Uma correlação inexorável entre o setor de seguros e o mercado financeiro é a disponibilidade de recursos para setores cuja viabilidade de serem segurados se torna nula. Nesse caso, o capital não estará mais disponível para tais setores. Eles serão estrangulados. E esse fenômeno já vem ocorrendo.

O mercado financeiro precifica tais riscos. O valor econômico de regiões inteiras, costeiras, sujeitas a incêndios e inundações, por exemplo, não terão mais acesso a capital. Ele simplesmente foge do risco não previsível e cujo preço não será pago pelo retorno do capital investido.

Incorporar os riscos climáticos decorrentes dos riscos físicos e de transição, em uma perspectiva de curto, médio e longo prazos, é uma das grandes expectativas das normas IFRS S1 e S2. Mas por quê?
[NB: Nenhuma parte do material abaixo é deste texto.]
# Histidine metabolism - Bacteroides helcogenes
KEGG pathway bhl00340
Organism: Bacteroides helcogenes (Prokaryotes > Bacteria > Bacteroidota > Bacteroides)
Class: Metabolism > Amino acid metabolism

Histidine biosynthesis, PRPP => histidine (module M00026, complete in this genome):
1. 5-Phospho-alpha-D-ribose 1-diphosphate <=> 1-(5-Phospho-D-ribosyl)-ATP. 1-(5-Phospho-D-ribosyl)-ATP + Diphosphate <=> ATP + 5-Phospho-alpha-D-ribose 1-diphosphate (R01071, EC 2.4.2.17). Catalysed by ATP phosphoribosyltransferase: Bache_2988.
2. 1-(5-Phospho-D-ribosyl)-ATP => Phosphoribosyl-AMP. 1-(5-Phospho-D-ribosyl)-ATP + H2O <=> Phosphoribosyl-AMP + Diphosphate (R04035, EC 3.6.1.31). Catalysed by phosphoribosyl-AMP cyclohydrolase / phosphoribosyl-ATP pyrophosphohydrolase: phosphoribosyl-AMP cyclohydrolase (Bache_1876).
3. Phosphoribosyl-AMP => 5-(5-Phospho-D-ribosylaminoformimino)-1-(5-phosphoribosyl)-imidazole-4-carboxamide. Phosphoribosyl-AMP + H2O <=> 5-(5-Phospho-D-ribosylaminoformimino)-1-(5-phosphoribosyl)-imidazole-4-carboxamide (R04037, EC 3.5.4.19). Catalysed by phosphoribosyl-AMP cyclohydrolase / phosphoribosyl-ATP pyrophosphohydrolase: phosphoribosyl-AMP cyclohydrolase.
4. 5-(5-Phospho-D-ribosylaminoformimino)-1-(5-phosphoribosyl)-imidazole-4-carboxamide <=> N-(5'-Phospho-D-1'-ribulosylformimino)-5-amino-1-(5''-phospho-D-ribosyl)-4-imidazolecarboxamide (R04640, EC 5.3.1.16). Catalysed by phosphoribosylformimino-5-aminoimidazole carboxamide ribotide isomerase: Bache_1874.
5. N-(5'-Phospho-D-1'-ribulosylformimino)-5-amino-1-(5''-phospho-D-ribosyl)-4-imidazolecarboxamide => D-erythro-1-(Imidazol-4-yl)glycerol 3-phosphate. N-(5'-Phospho-D-1'-ribulosylformimino)-5-amino-1-(5''-phospho-D-ribosyl)-4-imidazolecarboxamide + L-Glutamine <=> D-erythro-1-(Imidazol-4-yl)glycerol 3-phosphate + 1-(5'-Phosphoribosyl)-5-amino-4-imidazolecarboxamide + L-Glutamate (R04558, EC 4.3.2.10). Catalysed by imidazole glycerol-phosphate synthase subunit HisF: Bache_1875; imidazole glycerol-phosphate synthase subunit HisH: Bache_1873.
6. D-erythro-1-(Imidazol-4-yl)glycerol 3-phosphate => 3-(Imidazol-4-yl)-2-oxopropyl phosphate. D-erythro-1-(Imidazol-4-yl)glycerol 3-phosphate <=> 3-(Imidazol-4-yl)-2-oxopropyl phosphate + H2O (R03457, EC 4.2.1.19). Catalysed by imidazoleglycerol-phosphate dehydratase / histidinol-phosphatase: Bache_2985.
7. 3-(Imidazol-4-yl)-2-oxopropyl phosphate <=> L-Histidinol phosphate. L-Histidinol phosphate + 2-Oxoglutarate <=> 3-(Imidazol-4-yl)-2-oxopropyl phosphate + L-Glutamate (R03243, EC 2.6.1.9). Catalysed by histidinol-phosphate aminotransferase: Bache_2986.
8. L-Histidinol phosphate => L-Histidinol. L-Histidinol phosphate + H2O <=> L-Histidinol + Orthophosphate (R03013, EC 3.1.3.15). Catalysed by imidazoleglycerol-phosphate dehydratase / histidinol-phosphatase: Bache_2985; histidinol-phosphatase (PHP family): Bache_1443, Bache_2939.
9. L-Histidinol => L-Histidinal. L-Histidinol + NAD+ <=> L-Histidinal + NADH + H+ (R03012, EC 1.1.1.23). Catalysed by histidinol dehydrogenase: Bache_2987.
10. L-Histidinal => L-Histidine. L-Histidinal + H2O + NAD+ <=> L-Histidine + NADH + H+ (R01163, EC 1.1.1.23). Catalysed by histidinol dehydrogenase: Bache_2987.

Histidine degradation, histidine => N-formiminoglutamate => glutamate (module M00045, complete in this genome):
1. L-Histidine => Urocanate. L-Histidine <=> Urocanate + Ammonia (R01168, EC 4.3.1.3). Catalysed by histidine ammonia-lyase: Bache_1094.
2. Urocanate => 4-Imidazolone-5-propanoate. 4-Imidazolone-5-propanoate <=> Urocanate + H2O (R02914, EC 4.2.1.49). Catalysed by urocanate hydratase: Bache_1090.
3. 4-Imidazolone-5-propanoate => N-Formimino-L-glutamate. 4-Imidazolone-5-propanoate + H2O <=> N-Formimino-L-glutamate (R02288, EC 3.5.2.7). Catalysed by imidazolonepropionase: Bache_1092.
4. N-Formimino-L-glutamate => N-Formyl-L-glutamate. Reaction R02286. No gene of this genome is placed on this step.
5. N-Formyl-L-glutamate => L-Glutamate. Reaction R00525. No gene of this genome is placed on this step.
* Alternative to steps 4-5: N-Formimino-L-glutamate <=> L-Glutamate. 5-Formiminotetrahydrofolate + L-Glutamate <=> Tetrahydrofolate + N-Formimino-L-glutamate (R02287, EC 2.1.2.5). Catalysed by glutamate formiminotransferase / 5-formyltetrahydrofolate cyclo-ligase: Bache_1091.

Modules complete in this genome:
* Histidine biosynthesis, PRPP => histidine (M00026)
* Histidine degradation, histidine => N-formiminoglutamate => glutamate (M00045)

Justamente para que a materialidade financeira – aquela cujos temas são essenciais para gerar valor ao longo do tempo – esteja, de forma transparente, apresentada na forma de gestão; incorporada na estratégia e na gestão de riscos; supervisionada por uma governança robusta; e acompanhada por metas e métricas ao longo do tempo.

Esse é o principal clamor do mercado financeiro via regulador e que vem sendo orquestrado e implementado nas jurisdições pelo mundo.

O Brasil foi pioneiro. A partir do ano que vem, 2026, as companhias precisam construir seus relatórios conectados às demonstrações financeiras para reportar no primeiro semestre de 2027. Cada requisito respondido de acordo com as normas IFRS S1 e S2 precisa estar refletido nas demonstrações financeiras.

Vimos algumas empresas e profissionais buscando letramento desde 2024 e outras já indo na direção de um diagnóstico de gapsem relação às novas normas. É preciso agir, não apenas pela obrigação regulatória, mas também pelos motivos expostos neste artigo.

Adiar ou evitar a tempestade perfeita está em nossas mãos.